• **PROMPT**
Below are the records. Retype exactly the lines between the lines holding "- HCN1 [HCN1]" and "- HCN2 [HCN2]", inclusive.

• **DATA EXTRACTS**
──────────────────────────────
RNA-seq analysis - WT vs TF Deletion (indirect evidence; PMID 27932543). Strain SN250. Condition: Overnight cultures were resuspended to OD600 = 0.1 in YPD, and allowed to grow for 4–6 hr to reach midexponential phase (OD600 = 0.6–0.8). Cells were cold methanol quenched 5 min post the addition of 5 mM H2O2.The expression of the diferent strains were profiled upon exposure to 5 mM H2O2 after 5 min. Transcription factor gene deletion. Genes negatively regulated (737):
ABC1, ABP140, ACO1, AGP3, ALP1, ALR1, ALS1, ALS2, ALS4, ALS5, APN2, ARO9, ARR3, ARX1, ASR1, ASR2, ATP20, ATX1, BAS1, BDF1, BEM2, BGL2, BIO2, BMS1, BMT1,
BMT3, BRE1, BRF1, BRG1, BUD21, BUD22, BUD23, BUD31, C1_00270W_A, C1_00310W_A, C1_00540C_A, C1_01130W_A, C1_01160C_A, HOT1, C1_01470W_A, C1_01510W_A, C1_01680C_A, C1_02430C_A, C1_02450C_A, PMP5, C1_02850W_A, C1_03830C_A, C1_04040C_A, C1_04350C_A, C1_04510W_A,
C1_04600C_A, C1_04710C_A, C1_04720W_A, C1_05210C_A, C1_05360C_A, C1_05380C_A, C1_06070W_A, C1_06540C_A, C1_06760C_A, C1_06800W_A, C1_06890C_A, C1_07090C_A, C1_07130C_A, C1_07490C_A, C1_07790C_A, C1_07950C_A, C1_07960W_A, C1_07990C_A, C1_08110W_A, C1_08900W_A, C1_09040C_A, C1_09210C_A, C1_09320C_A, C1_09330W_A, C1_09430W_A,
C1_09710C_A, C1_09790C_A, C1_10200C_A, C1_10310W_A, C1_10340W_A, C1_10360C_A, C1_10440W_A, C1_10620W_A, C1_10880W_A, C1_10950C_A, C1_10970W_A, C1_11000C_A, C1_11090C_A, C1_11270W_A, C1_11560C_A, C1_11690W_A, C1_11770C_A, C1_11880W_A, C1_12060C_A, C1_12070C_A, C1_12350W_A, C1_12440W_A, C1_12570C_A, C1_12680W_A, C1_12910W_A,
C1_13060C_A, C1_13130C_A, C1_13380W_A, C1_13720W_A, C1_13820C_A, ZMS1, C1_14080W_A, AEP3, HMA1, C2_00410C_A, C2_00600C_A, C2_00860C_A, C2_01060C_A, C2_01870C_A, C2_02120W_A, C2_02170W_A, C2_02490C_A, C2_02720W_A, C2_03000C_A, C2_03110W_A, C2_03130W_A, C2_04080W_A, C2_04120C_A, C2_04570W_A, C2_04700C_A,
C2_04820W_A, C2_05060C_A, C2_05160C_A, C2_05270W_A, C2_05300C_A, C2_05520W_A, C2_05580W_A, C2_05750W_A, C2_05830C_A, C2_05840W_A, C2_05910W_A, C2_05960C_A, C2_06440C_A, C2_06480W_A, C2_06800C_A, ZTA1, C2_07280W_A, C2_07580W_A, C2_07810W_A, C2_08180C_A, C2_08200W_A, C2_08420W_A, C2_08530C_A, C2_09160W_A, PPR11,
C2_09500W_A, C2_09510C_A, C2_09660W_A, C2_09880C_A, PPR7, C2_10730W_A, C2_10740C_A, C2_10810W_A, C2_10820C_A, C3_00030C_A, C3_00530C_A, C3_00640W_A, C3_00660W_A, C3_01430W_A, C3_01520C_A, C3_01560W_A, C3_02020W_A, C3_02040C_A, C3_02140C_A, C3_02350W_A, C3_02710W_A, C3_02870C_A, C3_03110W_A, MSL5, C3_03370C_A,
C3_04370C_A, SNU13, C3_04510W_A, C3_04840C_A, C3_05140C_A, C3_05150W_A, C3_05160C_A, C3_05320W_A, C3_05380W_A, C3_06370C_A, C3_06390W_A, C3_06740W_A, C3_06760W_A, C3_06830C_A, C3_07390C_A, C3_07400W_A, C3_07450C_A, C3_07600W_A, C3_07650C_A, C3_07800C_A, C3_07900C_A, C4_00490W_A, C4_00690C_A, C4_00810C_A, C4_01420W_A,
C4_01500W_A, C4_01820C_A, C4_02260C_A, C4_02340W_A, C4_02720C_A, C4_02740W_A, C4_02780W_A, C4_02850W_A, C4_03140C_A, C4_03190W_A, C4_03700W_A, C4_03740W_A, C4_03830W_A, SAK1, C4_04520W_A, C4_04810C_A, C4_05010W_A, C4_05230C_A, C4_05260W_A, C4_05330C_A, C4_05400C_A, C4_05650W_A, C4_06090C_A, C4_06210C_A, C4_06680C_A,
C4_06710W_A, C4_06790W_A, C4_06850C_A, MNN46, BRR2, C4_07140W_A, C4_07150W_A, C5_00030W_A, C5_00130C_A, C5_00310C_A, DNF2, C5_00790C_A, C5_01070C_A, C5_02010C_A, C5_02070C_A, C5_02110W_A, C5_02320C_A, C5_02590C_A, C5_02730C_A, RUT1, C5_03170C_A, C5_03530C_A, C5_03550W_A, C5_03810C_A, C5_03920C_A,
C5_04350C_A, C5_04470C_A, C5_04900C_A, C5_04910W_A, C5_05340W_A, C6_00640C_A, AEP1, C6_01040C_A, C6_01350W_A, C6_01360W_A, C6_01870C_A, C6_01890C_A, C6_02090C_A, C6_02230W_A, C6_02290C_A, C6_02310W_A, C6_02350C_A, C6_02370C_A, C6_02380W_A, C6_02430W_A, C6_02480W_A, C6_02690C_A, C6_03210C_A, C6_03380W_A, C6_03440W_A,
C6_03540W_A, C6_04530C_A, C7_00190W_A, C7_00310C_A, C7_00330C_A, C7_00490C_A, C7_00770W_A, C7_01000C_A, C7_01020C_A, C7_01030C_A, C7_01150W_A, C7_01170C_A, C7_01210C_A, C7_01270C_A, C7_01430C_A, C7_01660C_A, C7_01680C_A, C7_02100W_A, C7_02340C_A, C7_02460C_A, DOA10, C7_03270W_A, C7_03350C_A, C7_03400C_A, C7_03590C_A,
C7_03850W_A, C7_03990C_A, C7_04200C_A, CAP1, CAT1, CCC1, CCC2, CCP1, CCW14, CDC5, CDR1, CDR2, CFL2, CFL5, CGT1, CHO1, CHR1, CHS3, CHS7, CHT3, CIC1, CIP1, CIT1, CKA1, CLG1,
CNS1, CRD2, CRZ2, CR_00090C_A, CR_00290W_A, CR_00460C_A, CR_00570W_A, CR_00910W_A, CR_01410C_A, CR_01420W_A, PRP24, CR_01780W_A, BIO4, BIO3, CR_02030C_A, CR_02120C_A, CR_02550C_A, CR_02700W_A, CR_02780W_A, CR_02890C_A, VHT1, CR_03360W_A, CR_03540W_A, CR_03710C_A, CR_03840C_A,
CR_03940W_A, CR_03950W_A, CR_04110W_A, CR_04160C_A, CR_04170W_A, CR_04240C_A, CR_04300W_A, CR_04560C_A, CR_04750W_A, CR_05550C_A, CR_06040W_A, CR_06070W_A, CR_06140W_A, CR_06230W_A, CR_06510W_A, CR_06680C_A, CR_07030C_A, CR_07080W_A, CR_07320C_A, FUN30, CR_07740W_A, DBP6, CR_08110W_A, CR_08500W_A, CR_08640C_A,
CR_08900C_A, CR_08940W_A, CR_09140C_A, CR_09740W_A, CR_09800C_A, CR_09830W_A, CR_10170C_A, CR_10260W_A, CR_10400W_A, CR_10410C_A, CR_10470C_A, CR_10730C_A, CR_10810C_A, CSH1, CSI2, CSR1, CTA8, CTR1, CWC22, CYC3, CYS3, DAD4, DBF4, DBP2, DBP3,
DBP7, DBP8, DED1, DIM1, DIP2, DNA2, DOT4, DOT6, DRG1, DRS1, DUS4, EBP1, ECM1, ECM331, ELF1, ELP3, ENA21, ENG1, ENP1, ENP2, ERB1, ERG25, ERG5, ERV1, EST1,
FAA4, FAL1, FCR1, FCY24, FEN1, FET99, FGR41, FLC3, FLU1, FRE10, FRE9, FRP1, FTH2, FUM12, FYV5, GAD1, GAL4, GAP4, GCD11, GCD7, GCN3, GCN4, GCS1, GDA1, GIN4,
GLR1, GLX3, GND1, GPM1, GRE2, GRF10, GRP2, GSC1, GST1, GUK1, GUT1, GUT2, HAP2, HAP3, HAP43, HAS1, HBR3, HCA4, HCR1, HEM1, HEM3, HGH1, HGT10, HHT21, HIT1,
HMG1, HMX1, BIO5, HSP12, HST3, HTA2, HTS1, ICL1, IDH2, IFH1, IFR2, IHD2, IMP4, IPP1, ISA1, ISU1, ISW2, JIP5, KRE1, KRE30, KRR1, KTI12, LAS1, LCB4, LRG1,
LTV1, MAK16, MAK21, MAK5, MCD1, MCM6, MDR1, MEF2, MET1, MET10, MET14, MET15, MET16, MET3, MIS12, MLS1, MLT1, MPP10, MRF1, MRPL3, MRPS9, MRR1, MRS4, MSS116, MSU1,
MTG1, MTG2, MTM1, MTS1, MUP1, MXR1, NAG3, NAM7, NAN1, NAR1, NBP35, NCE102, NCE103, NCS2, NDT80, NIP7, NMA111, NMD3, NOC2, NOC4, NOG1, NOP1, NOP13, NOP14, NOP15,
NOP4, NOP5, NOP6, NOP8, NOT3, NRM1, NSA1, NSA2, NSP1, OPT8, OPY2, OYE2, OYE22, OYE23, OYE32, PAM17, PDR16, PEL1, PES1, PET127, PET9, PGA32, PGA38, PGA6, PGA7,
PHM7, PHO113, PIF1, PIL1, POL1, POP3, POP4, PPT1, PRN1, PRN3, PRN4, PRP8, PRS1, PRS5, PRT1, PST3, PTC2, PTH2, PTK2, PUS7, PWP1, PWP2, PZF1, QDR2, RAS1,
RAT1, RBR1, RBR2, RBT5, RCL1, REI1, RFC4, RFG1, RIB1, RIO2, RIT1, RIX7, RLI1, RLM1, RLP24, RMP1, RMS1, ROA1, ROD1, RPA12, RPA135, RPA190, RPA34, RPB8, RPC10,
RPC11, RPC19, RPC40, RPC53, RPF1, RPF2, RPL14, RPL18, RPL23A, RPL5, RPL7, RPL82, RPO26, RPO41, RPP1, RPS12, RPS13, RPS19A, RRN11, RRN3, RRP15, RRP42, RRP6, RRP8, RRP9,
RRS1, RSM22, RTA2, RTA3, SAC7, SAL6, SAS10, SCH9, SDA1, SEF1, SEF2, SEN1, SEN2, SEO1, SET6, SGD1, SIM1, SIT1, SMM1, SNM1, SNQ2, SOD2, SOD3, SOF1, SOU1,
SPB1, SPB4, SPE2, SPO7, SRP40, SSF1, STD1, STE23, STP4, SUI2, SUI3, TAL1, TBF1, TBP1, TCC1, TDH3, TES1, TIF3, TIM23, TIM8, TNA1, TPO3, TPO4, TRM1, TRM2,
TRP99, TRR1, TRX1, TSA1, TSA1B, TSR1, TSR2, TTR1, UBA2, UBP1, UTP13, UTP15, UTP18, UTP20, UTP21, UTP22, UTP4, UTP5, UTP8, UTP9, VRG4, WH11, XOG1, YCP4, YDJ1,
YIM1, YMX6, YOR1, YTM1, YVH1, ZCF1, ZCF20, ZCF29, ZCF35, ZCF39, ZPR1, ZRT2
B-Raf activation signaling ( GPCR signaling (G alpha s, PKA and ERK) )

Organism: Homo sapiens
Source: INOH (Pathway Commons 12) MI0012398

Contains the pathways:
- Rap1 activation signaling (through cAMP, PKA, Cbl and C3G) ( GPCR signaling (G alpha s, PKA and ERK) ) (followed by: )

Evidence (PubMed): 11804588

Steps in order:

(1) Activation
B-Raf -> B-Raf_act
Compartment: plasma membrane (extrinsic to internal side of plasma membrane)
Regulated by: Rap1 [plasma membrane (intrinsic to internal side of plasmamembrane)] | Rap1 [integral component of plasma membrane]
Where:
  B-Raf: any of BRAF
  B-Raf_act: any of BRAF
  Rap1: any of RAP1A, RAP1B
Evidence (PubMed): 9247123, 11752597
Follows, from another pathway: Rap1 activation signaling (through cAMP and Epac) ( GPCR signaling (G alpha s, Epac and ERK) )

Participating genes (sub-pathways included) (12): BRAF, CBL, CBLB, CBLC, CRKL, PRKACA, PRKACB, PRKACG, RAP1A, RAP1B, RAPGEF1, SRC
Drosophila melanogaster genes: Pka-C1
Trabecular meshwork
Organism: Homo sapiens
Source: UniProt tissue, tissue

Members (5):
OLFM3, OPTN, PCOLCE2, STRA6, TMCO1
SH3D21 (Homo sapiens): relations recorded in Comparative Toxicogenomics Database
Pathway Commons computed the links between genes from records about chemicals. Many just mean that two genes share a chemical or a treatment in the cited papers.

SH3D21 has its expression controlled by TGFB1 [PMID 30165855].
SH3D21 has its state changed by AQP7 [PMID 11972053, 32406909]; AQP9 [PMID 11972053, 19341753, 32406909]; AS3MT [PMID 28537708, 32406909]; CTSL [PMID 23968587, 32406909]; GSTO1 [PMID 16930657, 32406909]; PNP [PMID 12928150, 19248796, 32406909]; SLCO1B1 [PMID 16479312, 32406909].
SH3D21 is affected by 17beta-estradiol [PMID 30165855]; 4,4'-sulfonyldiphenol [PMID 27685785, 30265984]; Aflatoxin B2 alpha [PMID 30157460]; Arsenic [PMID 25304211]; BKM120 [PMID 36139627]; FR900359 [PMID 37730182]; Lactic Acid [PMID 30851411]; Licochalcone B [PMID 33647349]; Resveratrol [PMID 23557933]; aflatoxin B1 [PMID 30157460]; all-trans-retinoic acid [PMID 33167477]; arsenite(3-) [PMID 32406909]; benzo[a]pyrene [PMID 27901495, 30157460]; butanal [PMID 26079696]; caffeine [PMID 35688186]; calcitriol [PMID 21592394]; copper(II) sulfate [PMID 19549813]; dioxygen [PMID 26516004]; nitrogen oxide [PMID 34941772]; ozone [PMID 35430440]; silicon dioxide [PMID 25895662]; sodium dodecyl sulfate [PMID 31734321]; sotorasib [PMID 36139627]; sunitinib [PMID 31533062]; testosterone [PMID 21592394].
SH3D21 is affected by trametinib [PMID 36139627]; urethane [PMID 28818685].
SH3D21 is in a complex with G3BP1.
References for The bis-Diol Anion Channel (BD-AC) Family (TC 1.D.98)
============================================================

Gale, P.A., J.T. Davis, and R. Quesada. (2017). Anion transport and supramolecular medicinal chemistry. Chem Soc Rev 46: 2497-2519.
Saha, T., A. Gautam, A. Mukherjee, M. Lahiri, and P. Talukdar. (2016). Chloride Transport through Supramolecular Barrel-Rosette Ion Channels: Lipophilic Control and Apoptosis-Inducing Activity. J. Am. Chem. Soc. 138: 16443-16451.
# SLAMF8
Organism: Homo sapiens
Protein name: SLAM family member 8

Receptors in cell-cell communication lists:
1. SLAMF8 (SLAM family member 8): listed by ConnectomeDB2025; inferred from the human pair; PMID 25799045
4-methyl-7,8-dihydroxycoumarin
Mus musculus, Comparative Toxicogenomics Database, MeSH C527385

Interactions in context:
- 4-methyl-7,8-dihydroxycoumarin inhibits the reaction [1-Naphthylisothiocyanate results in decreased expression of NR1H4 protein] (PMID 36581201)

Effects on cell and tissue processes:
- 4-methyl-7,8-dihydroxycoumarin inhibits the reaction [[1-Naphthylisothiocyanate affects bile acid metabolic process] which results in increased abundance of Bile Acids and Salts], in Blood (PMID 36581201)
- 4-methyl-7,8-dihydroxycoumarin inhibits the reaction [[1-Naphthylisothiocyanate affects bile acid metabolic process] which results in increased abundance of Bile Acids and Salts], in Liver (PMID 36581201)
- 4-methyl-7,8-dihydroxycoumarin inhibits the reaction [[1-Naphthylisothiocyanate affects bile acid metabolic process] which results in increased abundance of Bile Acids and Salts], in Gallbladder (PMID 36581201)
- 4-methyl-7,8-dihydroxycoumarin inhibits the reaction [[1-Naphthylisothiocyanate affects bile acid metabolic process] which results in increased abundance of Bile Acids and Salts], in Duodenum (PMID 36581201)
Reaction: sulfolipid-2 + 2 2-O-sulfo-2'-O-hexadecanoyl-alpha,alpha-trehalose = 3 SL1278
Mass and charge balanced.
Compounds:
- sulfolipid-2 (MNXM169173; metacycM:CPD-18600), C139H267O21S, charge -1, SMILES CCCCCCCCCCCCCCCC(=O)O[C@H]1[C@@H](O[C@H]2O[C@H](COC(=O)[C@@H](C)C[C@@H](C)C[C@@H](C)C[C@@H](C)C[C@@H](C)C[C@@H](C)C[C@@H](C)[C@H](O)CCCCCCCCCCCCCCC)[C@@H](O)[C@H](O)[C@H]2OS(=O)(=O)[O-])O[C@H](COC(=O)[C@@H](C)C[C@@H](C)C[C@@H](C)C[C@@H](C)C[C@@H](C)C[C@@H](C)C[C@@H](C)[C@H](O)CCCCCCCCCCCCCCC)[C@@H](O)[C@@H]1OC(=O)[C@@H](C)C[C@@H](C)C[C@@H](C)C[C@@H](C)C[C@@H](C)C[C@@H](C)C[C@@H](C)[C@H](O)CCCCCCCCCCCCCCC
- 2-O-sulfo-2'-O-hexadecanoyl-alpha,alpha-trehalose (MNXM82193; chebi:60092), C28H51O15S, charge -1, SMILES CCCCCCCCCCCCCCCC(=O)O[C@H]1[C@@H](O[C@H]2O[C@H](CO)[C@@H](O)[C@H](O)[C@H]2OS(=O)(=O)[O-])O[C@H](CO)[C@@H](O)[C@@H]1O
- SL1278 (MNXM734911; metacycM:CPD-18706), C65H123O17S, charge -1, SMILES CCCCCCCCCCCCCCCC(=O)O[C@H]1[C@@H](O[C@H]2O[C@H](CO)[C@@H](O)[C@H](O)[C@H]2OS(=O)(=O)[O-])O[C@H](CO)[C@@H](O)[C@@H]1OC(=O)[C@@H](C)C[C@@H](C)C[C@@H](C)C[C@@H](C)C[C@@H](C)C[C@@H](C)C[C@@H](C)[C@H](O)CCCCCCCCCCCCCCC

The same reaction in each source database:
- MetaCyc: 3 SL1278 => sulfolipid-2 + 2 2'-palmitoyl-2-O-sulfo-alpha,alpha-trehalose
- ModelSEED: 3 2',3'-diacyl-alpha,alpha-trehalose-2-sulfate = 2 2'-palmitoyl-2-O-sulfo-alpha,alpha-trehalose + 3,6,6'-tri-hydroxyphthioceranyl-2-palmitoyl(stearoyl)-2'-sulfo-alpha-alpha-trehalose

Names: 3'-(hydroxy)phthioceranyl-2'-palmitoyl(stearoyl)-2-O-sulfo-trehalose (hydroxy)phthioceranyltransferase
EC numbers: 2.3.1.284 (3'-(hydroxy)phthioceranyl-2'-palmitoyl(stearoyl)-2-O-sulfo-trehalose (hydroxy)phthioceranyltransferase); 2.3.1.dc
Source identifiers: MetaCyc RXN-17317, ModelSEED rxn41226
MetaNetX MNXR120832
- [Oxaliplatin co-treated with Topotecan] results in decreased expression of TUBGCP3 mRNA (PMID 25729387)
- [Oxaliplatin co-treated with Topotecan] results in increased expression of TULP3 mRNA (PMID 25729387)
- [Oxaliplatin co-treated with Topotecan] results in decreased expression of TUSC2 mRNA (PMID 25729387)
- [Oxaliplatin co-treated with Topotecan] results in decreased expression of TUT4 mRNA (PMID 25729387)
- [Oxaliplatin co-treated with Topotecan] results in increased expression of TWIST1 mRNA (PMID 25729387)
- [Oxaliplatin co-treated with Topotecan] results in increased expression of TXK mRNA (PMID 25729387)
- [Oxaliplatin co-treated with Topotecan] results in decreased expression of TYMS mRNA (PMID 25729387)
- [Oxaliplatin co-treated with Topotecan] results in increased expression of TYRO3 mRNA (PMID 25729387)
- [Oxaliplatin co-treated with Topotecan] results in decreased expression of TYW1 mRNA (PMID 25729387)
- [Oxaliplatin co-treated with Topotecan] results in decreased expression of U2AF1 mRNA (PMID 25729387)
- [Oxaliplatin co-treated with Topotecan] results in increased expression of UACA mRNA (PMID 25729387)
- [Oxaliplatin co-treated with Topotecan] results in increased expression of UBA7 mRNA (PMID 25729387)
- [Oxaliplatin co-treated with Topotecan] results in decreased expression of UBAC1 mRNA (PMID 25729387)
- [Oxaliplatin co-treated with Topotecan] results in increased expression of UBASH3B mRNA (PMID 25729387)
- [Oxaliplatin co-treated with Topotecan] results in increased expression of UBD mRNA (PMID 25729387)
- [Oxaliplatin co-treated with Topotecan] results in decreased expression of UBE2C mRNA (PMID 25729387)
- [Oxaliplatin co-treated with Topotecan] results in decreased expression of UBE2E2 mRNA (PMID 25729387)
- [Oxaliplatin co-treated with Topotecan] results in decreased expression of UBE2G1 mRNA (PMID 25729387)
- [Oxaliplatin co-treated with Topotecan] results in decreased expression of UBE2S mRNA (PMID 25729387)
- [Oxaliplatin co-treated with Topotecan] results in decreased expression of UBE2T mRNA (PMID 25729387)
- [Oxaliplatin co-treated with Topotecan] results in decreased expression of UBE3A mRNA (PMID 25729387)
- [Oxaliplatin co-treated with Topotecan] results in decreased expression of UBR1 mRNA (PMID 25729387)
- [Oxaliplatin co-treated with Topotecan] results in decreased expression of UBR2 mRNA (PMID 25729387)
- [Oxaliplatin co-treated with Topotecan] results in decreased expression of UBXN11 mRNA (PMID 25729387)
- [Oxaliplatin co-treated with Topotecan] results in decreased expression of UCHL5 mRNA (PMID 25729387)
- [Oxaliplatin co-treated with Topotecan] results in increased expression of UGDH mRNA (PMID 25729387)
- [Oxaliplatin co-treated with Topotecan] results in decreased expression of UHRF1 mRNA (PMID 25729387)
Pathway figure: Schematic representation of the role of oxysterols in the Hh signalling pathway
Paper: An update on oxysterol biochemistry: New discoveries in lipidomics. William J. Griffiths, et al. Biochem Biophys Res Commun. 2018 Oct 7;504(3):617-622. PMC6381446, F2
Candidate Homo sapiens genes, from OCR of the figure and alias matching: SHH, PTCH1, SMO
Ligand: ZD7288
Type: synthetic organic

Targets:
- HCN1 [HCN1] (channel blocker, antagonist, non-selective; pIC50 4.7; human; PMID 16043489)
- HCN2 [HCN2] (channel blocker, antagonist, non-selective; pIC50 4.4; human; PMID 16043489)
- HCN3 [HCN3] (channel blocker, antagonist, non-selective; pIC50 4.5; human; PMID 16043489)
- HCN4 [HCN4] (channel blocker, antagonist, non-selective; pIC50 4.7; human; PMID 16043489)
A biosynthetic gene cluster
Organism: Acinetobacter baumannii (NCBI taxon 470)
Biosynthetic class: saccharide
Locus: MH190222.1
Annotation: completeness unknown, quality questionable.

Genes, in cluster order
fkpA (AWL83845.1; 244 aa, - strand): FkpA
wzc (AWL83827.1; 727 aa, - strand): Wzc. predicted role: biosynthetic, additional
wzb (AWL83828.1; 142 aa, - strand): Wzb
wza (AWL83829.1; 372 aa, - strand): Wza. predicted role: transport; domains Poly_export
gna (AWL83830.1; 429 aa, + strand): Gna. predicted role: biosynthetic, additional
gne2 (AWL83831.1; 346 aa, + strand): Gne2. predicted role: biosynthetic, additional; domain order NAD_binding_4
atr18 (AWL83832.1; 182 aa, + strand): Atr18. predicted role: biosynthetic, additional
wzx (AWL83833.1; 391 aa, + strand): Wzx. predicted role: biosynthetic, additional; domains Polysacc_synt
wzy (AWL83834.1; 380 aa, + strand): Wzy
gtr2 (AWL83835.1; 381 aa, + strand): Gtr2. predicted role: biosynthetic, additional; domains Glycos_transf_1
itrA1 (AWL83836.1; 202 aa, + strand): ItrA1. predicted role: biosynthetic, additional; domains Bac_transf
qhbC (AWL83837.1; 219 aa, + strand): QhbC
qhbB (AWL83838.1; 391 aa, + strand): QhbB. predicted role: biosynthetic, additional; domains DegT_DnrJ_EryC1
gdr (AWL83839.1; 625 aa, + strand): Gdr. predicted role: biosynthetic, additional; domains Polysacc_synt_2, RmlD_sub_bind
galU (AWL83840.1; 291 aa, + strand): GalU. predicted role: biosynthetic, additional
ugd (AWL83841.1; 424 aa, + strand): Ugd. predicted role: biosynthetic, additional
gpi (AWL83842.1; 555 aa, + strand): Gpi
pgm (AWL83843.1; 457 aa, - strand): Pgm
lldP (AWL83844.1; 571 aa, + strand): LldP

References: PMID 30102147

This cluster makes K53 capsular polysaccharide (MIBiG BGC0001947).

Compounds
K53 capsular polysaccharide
──────────────────────────────
• **TASK ANSWER**
- HCN1 [HCN1] (channel blocker, antagonist, non-selective; pIC50 4.7; human; PMID 16043489)
- HCN2 [HCN2] (channel blocker, antagonist, non-selective; pIC50 4.4; human; PMID 16043489)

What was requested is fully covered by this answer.